Task details:
Give back every record exactly as written.

(Records from a data collection)
One subsystem of SRR9220115.asm1 (Gibbons-Lab/2021_microbiome_course_data), a genome-scale metabolic model of an organism or community that the file does not name: 5 reactions and 5 genes.
The model file names no subsystems; reactions are grouped by the subsystem or pathway that their identifiers have in BiGG, VMH, KEGG or MetaCyc.

1. Dihydrofolate:NAD+ oxidoreductase, EC 1.5.1.3
   Folate + H+ + NADH -> 7,8-Dihydrofolate + NAD+  (cytosol)
   Genes: k141_261_47 or k141_300_63

2. Dihydroneopterin aldolase
   Dihydroneopterin -> 2 Amino 4 hydroxy 6 hydroxymethyl 7 8 dihydropteridine + Glycolaldehyde  (cytosol)
   Genes: k141_29_9 or k141_68_21

3. Dihydropteroate synthase
   2 Amino 4 hydroxy 6 hydroxymethyl 7 8 dihydropteridine + 4-Aminobenzoate -> Dihydropteroate + H2O  (cytosol)
   Genes: k141_81_46

4. 5,6,7,8-Tetrahydrofolate:NAD+ oxidoreductase, EC 1.5.1.3
   Folate + 2 H+ + 2 NADH -> 2 NAD+ + 5,6,7,8-Tetrahydrofolate  (cytosol)
   Genes: k141_261_47 or k141_300_63

5. 5,6,7,8-Tetrahydrofolate:NADP+ oxidoreductase, EC 1.5.1.3
   Folate + 2 H+ + 2 NADPH -> 2 NADP+ + 5,6,7,8-Tetrahydrofolate  (cytosol)
   Genes: k141_261_47 or k141_300_63

Genes: k141_261_47, k141_300_63, k141_29_9, k141_68_21, k141_81_46

Subsystem: Folate biosynthesis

Task answer:
One subsystem of SRR9220115.asm1 (Gibbons-Lab/2021_microbiome_course_data), a genome-scale metabolic model of an organism or community that the file does not name: 5 reactions and 5 genes.
The model file names no subsystems; reactions are grouped by the subsystem or pathway that their identifiers have in BiGG, VMH, KEGG or MetaCyc.

1. Dihydrofolate:NAD+ oxidoreductase, EC 1.5.1.3
   Folate + H+ + NADH -> 7,8-Dihydrofolate + NAD+  (cytosol)
   Genes: k141_261_47 or k141_300_63

2. Dihydroneopterin aldolase
   Dihydroneopterin -> 2 Amino 4 hydroxy 6 hydroxymethyl 7 8 dihydropteridine + Glycolaldehyde  (cytosol)
   Genes: k141_29_9 or k141_68_21

3. Dihydropteroate synthase
   2 Amino 4 hydroxy 6 hydroxymethyl 7 8 dihydropteridine + 4-Aminobenzoate -> Dihydropteroate + H2O  (cytosol)
   Genes: k141_81_46

4. 5,6,7,8-Tetrahydrofolate:NAD+ oxidoreductase, EC 1.5.1.3
   Folate + 2 H+ + 2 NADH -> 2 NAD+ + 5,6,7,8-Tetrahydrofolate  (cytosol)
   Genes: k141_261_47 or k141_300_63

5. 5,6,7,8-Tetrahydrofolate:NADP+ oxidoreductase, EC 1.5.1.3
   Folate + 2 H+ + 2 NADPH -> 2 NADP+ + 5,6,7,8-Tetrahydrofolate  (cytosol)
   Genes: k141_261_47 or k141_300_63

Genes: k141_261_47, k141_300_63, k141_29_9, k141_68_21, k141_81_46

Subsystem: Folate biosynthesis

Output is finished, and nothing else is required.